TASK PROMPT »
The answer is to be an exact copy of the lines below running from the line with "HPACt2r: Ydroxyphenylacetate transport" down to the line with "LYSt3r: L lysine", both ends included, and nothing more.

Stored entries
☆ ☆ ☆ ☆

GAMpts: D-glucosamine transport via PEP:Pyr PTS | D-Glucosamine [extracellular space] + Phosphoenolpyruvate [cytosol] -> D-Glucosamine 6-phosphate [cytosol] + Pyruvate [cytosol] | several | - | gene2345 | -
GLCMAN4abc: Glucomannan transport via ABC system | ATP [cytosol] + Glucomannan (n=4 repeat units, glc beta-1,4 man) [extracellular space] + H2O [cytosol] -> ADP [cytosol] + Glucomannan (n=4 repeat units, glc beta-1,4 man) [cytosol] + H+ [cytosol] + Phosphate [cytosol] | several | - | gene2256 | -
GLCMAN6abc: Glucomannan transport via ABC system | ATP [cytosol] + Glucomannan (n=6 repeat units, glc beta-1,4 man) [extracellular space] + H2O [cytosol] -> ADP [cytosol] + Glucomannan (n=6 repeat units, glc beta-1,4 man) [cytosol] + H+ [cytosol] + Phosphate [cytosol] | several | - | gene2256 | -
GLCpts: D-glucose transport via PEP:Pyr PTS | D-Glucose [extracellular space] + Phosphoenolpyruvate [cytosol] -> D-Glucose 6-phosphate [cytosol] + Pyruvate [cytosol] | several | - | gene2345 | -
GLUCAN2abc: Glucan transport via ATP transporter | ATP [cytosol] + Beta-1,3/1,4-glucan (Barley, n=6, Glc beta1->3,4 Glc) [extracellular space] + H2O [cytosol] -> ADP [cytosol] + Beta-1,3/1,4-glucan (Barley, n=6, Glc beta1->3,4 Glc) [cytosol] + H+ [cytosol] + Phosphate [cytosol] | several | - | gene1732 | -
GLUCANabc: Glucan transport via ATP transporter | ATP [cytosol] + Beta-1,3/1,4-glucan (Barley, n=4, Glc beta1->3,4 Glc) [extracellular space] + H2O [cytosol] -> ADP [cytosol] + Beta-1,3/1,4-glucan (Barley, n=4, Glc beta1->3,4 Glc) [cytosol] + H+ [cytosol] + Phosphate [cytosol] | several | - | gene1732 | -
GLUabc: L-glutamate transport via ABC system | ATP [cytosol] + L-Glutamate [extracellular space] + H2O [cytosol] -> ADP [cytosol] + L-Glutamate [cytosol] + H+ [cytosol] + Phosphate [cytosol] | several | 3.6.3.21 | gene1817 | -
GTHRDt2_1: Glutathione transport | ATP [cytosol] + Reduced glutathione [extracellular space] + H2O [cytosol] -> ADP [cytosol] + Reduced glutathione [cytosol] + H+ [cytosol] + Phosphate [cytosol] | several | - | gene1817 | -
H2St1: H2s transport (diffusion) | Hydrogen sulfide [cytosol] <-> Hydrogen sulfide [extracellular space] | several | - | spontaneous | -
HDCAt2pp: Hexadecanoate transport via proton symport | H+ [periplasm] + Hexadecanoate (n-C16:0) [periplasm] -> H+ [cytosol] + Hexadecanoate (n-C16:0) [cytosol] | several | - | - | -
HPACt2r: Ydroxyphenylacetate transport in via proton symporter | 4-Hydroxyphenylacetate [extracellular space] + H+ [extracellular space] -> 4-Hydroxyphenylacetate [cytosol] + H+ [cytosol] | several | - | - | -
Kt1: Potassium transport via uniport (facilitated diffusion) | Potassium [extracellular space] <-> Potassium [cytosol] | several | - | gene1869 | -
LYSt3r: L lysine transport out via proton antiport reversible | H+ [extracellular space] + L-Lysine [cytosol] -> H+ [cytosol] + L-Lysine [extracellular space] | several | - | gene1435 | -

☆ ☆ ☆ ☆

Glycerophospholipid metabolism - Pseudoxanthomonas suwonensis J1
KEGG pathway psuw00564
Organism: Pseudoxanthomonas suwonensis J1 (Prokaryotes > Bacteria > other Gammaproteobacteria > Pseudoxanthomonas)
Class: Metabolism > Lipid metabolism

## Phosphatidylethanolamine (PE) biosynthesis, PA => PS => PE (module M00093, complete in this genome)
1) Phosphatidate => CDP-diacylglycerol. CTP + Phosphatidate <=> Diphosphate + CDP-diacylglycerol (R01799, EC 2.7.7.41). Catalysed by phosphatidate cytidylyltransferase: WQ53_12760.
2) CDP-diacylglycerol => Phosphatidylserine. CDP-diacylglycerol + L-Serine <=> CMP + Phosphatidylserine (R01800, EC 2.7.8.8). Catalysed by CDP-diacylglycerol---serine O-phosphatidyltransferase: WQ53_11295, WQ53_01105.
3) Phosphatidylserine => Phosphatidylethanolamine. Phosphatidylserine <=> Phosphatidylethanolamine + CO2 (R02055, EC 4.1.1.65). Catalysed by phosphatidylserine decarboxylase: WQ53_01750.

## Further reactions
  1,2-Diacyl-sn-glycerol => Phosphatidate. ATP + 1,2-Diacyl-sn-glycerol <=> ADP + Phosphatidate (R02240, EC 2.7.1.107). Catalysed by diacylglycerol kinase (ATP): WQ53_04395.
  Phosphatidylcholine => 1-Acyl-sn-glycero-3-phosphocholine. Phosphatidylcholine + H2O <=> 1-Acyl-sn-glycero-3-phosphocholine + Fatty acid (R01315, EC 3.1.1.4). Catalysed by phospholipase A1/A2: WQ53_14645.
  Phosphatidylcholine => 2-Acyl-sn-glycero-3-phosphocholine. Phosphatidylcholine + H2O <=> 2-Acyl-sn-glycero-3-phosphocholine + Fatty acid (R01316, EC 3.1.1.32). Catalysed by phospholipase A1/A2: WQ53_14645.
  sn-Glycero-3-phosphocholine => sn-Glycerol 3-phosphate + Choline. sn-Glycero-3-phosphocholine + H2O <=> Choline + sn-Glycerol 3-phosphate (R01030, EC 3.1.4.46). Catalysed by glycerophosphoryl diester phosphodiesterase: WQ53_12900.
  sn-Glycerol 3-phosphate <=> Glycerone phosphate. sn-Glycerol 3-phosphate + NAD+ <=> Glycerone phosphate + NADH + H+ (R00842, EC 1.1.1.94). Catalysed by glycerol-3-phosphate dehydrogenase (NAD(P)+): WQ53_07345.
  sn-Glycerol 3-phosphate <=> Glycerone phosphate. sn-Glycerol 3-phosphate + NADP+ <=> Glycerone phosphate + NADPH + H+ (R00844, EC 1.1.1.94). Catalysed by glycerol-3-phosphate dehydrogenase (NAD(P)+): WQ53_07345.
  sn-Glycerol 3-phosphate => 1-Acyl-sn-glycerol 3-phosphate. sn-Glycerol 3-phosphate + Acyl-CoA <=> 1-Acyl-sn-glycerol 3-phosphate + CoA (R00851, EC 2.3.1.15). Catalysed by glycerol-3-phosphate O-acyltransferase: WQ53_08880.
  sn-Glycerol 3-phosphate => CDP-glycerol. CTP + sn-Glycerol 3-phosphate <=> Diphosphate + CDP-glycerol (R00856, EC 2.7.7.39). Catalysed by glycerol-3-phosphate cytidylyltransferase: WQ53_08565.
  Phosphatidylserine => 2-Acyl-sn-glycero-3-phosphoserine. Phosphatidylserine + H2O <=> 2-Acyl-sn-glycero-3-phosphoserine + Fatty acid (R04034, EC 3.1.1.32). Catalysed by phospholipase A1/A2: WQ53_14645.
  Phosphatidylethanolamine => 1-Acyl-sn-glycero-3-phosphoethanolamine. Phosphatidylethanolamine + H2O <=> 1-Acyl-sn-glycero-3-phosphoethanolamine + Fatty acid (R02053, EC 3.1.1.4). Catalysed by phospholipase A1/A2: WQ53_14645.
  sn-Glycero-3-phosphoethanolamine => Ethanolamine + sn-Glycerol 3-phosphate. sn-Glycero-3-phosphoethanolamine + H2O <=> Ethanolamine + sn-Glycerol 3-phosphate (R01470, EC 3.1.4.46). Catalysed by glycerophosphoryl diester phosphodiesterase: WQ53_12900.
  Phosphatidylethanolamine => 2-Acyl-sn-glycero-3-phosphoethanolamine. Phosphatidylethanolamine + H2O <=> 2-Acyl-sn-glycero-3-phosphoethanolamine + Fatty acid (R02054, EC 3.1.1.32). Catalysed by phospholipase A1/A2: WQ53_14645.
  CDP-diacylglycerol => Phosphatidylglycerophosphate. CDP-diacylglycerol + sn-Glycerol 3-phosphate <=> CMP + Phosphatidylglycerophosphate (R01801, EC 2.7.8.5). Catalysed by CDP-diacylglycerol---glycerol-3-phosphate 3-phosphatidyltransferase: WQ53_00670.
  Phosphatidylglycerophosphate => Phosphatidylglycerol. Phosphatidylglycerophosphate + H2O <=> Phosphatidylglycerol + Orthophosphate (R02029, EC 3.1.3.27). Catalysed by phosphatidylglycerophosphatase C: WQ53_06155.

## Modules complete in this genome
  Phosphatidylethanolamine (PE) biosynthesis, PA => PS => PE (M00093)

☆ ☆ ☆ ☆

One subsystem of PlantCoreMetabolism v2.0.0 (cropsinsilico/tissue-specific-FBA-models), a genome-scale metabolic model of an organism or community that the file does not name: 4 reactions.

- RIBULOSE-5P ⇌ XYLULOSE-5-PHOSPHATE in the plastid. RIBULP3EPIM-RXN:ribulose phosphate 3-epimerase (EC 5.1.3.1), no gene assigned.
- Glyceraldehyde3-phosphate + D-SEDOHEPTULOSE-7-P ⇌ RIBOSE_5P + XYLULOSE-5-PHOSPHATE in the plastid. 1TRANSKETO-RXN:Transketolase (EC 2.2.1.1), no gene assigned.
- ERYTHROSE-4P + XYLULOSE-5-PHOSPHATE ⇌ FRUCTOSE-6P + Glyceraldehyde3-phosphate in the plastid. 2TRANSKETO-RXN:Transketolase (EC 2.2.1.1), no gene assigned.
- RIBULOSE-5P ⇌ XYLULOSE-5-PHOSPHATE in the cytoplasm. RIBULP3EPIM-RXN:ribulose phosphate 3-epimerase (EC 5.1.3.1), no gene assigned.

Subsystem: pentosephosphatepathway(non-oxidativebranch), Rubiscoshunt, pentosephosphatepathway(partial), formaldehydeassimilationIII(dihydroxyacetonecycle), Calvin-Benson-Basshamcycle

☆ ☆ ☆ ☆

TASK SOLUTION »
HPACt2r: Ydroxyphenylacetate transport in via proton symporter | 4-Hydroxyphenylacetate [extracellular space] + H+ [extracellular space] -> 4-Hydroxyphenylacetate [cytosol] + H+ [cytosol] | several | - | - | -
Kt1: Potassium transport via uniport (facilitated diffusion) | Potassium [extracellular space] <-> Potassium [cytosol] | several | - | gene1869 | -
LYSt3r: L lysine transport out via proton antiport reversible | H+ [extracellular space] + L-Lysine [cytosol] -> H+ [cytosol] + L-Lysine [extracellular space] | several | - | gene1435 | -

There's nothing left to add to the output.